Work out the number of lines in the records that include the word "members"; reply with that number alone.

(Saved data entries)
Segment Open

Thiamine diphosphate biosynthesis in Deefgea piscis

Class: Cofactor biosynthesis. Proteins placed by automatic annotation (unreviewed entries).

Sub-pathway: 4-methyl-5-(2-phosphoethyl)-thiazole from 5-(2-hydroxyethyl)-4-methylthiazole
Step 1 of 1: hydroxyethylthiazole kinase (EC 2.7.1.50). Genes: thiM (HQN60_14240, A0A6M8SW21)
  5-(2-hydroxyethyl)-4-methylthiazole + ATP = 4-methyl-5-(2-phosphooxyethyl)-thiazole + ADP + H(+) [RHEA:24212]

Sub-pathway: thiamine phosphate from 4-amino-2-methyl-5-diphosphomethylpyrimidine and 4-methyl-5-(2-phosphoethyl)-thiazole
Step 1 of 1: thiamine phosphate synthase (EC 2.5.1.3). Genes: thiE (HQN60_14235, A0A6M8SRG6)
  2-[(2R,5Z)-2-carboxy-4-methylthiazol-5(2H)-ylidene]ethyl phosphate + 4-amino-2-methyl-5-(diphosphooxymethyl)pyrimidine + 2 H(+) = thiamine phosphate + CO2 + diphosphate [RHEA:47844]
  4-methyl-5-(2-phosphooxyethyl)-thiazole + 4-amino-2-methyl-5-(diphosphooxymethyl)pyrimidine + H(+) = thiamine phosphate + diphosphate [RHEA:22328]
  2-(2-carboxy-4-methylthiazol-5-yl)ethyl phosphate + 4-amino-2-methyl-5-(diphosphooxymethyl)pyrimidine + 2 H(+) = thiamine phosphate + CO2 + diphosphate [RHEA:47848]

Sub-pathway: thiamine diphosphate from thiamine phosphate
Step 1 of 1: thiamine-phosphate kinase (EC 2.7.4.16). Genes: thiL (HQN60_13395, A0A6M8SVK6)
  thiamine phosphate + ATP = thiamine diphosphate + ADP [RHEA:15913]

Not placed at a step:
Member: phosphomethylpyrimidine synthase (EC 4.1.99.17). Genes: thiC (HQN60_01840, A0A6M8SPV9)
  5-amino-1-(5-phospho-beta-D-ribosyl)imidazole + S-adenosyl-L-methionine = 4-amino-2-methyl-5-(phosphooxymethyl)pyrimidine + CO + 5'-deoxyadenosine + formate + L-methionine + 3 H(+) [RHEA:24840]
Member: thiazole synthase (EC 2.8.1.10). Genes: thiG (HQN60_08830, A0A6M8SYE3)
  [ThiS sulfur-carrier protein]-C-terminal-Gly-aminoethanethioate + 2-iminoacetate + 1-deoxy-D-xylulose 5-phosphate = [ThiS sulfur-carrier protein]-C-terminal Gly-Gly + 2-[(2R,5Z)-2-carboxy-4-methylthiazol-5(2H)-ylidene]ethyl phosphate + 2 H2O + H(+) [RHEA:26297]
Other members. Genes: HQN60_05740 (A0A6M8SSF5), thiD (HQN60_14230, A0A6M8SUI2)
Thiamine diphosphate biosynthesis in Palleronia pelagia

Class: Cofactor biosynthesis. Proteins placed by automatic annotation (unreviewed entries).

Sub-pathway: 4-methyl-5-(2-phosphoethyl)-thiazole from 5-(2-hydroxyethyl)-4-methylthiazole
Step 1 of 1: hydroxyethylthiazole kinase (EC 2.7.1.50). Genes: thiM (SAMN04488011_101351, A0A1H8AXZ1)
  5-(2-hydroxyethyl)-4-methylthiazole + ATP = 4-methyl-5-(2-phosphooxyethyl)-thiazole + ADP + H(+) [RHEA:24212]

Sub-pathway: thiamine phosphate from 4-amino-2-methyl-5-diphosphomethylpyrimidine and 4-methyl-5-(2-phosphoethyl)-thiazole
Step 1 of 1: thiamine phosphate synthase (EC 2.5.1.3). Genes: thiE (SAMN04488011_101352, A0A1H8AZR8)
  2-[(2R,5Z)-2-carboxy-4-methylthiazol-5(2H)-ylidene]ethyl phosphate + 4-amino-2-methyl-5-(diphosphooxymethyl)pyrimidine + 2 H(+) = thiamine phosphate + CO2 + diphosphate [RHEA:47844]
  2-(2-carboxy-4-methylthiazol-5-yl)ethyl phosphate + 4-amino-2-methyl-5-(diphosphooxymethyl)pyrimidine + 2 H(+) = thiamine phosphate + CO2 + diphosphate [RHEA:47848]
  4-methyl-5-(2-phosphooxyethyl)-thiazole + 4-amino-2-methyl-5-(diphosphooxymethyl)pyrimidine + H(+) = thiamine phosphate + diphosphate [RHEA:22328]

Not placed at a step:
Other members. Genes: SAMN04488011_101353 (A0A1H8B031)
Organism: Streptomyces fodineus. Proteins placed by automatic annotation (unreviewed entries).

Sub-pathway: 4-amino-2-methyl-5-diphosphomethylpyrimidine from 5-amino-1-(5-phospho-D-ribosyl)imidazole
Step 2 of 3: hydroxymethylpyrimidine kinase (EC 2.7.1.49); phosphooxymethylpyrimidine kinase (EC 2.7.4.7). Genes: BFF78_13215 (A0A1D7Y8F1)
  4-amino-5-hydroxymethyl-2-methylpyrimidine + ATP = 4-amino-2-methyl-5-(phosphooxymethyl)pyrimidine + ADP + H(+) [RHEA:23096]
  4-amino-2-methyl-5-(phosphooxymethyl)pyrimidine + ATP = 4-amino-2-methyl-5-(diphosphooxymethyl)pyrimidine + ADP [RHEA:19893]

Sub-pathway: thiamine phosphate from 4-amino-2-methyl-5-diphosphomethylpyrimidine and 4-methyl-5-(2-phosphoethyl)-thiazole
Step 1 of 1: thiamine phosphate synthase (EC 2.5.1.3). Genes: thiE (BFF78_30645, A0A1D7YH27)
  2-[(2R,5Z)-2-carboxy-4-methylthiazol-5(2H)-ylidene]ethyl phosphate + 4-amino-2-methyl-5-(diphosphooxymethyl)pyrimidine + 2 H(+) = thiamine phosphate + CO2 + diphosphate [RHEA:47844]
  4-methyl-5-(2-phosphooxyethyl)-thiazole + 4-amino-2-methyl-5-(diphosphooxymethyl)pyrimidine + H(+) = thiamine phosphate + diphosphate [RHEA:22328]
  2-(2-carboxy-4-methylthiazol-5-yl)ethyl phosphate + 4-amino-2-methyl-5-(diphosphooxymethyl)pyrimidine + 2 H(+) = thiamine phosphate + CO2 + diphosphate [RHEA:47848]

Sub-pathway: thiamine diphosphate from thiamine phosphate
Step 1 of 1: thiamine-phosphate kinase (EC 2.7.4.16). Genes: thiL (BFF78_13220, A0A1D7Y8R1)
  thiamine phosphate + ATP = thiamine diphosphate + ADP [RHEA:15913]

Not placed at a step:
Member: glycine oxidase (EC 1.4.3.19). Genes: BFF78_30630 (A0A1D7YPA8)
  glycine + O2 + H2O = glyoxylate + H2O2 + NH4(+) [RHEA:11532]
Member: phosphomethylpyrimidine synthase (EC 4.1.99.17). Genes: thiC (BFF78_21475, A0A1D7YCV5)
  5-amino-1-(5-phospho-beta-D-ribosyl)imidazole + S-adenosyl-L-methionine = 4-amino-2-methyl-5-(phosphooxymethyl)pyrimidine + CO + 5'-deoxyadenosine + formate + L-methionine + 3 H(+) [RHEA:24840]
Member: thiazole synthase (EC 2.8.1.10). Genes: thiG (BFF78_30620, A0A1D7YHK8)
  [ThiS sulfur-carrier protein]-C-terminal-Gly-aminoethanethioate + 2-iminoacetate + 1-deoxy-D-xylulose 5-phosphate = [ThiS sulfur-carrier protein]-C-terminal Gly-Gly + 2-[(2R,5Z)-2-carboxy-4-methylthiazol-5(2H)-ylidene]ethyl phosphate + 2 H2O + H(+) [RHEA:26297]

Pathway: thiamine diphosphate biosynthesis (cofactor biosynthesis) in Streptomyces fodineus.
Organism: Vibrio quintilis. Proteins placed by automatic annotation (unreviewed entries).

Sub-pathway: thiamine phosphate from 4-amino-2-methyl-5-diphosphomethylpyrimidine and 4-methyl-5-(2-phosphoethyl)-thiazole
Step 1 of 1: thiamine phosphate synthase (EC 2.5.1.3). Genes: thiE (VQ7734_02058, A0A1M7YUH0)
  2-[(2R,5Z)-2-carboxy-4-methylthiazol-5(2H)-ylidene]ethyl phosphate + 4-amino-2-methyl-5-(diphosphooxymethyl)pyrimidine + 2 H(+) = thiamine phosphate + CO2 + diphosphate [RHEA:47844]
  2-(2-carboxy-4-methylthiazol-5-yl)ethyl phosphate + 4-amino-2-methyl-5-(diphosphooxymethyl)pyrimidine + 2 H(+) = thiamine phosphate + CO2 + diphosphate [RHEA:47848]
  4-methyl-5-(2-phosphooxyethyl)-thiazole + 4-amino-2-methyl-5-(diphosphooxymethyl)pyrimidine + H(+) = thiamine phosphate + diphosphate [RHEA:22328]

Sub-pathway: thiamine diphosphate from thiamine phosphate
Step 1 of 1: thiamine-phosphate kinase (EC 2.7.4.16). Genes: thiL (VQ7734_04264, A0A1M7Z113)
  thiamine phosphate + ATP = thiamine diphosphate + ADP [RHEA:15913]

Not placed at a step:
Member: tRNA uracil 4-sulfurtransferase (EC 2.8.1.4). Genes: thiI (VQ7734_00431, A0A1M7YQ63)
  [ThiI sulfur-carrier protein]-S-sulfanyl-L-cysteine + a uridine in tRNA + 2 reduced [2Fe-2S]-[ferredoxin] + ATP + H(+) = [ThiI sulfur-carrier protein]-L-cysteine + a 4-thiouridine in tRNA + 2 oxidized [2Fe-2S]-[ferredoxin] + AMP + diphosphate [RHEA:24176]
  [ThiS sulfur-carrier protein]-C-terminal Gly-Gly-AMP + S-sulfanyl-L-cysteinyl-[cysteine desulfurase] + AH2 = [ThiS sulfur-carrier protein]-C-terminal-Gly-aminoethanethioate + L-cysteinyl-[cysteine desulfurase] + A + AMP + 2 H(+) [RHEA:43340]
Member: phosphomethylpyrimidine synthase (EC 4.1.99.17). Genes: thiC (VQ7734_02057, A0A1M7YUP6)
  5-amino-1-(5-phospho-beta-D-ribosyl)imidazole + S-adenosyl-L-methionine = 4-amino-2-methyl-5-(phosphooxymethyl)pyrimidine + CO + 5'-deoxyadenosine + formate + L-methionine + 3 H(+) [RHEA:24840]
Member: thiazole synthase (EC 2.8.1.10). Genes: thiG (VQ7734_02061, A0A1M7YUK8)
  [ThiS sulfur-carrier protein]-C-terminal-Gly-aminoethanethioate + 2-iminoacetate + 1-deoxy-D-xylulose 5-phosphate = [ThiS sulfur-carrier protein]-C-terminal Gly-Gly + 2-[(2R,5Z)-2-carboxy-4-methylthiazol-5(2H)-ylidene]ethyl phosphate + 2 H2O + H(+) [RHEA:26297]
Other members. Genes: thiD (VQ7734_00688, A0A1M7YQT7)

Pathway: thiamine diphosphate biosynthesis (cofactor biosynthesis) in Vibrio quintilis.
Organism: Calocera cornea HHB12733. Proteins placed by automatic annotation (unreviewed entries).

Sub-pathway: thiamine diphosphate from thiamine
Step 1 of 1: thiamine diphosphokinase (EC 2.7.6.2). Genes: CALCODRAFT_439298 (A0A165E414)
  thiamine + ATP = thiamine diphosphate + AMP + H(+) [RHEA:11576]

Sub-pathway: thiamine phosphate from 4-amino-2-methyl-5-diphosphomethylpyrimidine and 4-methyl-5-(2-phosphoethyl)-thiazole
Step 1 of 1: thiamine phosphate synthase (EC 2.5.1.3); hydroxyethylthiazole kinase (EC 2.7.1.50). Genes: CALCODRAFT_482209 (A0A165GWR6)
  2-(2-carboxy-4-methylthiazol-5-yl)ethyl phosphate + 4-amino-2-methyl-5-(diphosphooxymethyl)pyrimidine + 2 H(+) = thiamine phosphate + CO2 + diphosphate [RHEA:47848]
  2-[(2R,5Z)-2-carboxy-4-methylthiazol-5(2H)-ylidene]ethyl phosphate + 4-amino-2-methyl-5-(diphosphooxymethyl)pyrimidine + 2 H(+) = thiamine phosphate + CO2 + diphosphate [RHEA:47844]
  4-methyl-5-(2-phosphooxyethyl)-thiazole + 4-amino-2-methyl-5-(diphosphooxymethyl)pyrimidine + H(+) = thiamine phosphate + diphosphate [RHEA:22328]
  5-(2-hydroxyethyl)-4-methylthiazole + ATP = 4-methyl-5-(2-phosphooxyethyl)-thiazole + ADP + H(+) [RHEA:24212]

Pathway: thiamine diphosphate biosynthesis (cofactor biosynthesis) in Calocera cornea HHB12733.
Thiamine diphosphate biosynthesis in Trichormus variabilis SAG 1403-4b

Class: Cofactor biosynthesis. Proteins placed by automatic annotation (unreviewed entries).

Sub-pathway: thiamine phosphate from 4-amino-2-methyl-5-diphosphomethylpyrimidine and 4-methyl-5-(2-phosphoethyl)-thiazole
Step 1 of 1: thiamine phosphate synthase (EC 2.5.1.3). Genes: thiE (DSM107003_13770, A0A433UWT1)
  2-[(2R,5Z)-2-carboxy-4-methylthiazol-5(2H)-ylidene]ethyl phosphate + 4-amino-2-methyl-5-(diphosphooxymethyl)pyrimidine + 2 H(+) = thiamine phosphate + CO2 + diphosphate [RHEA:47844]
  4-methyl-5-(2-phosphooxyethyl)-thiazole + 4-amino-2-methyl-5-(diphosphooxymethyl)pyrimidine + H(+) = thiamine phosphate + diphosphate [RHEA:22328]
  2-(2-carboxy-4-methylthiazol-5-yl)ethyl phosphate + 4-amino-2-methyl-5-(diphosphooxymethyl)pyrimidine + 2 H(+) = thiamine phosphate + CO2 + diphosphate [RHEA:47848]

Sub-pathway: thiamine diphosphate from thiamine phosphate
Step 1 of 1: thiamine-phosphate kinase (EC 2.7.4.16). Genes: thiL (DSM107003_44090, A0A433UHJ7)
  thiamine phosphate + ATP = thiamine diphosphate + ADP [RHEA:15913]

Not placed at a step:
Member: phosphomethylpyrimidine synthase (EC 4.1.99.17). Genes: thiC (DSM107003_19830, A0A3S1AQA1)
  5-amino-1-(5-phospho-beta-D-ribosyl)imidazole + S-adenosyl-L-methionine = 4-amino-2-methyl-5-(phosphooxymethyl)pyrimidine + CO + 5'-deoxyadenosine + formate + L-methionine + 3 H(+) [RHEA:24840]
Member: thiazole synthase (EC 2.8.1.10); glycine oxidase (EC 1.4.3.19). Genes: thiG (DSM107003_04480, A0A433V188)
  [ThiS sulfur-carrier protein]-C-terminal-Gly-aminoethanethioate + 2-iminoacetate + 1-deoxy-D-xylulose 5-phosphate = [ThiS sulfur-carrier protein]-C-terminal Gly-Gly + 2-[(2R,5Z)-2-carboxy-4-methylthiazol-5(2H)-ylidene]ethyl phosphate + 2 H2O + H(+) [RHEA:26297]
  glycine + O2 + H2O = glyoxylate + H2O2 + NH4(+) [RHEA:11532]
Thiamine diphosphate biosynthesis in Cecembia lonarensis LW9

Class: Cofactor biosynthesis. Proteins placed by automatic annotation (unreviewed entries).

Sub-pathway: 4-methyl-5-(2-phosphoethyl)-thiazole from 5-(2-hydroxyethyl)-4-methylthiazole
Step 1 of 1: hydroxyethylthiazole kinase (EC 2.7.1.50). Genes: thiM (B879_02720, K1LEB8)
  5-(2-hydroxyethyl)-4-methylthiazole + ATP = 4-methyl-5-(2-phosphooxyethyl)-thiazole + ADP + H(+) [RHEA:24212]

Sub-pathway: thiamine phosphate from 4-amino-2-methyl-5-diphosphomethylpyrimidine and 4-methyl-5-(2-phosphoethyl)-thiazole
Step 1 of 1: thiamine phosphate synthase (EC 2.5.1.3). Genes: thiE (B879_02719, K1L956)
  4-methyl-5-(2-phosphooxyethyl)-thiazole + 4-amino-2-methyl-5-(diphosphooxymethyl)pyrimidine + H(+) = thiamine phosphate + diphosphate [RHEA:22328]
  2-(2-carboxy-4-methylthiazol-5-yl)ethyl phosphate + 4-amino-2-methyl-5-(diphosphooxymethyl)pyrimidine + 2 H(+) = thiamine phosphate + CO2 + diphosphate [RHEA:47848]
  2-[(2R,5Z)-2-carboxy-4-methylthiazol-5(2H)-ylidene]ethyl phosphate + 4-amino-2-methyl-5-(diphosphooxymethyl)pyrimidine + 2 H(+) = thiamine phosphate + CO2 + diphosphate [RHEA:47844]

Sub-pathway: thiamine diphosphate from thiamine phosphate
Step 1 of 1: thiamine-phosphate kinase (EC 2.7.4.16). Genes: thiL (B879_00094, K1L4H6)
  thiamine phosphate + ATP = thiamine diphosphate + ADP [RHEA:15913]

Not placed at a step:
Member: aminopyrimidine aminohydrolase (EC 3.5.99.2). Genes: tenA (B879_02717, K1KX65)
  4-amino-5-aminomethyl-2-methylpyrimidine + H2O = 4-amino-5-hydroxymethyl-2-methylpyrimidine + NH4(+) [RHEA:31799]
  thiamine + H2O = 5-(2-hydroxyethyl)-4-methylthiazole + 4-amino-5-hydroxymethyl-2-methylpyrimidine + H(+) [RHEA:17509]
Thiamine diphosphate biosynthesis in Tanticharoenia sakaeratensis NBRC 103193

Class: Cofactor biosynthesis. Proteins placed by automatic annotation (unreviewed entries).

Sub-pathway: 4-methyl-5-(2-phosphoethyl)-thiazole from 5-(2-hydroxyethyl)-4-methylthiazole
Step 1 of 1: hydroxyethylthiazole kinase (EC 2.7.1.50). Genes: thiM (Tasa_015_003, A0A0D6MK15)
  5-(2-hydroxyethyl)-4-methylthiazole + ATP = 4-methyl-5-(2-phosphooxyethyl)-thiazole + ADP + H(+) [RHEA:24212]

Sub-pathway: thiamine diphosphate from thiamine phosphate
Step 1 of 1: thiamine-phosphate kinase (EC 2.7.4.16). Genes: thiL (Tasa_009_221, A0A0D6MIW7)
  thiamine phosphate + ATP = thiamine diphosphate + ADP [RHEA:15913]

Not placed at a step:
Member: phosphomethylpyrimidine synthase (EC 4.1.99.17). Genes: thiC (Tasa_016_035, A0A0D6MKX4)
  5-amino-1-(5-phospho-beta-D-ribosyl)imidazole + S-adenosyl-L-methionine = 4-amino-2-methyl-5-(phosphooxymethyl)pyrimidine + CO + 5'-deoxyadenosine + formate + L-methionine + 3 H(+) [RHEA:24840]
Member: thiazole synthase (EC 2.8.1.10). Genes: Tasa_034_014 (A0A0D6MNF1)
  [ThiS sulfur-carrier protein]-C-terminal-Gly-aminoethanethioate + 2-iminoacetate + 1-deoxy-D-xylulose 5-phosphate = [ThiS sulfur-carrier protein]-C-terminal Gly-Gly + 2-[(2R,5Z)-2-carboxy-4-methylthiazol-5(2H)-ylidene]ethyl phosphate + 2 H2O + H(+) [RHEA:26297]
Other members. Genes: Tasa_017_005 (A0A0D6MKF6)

Segment Closed

• _ANSWER SPACE_
4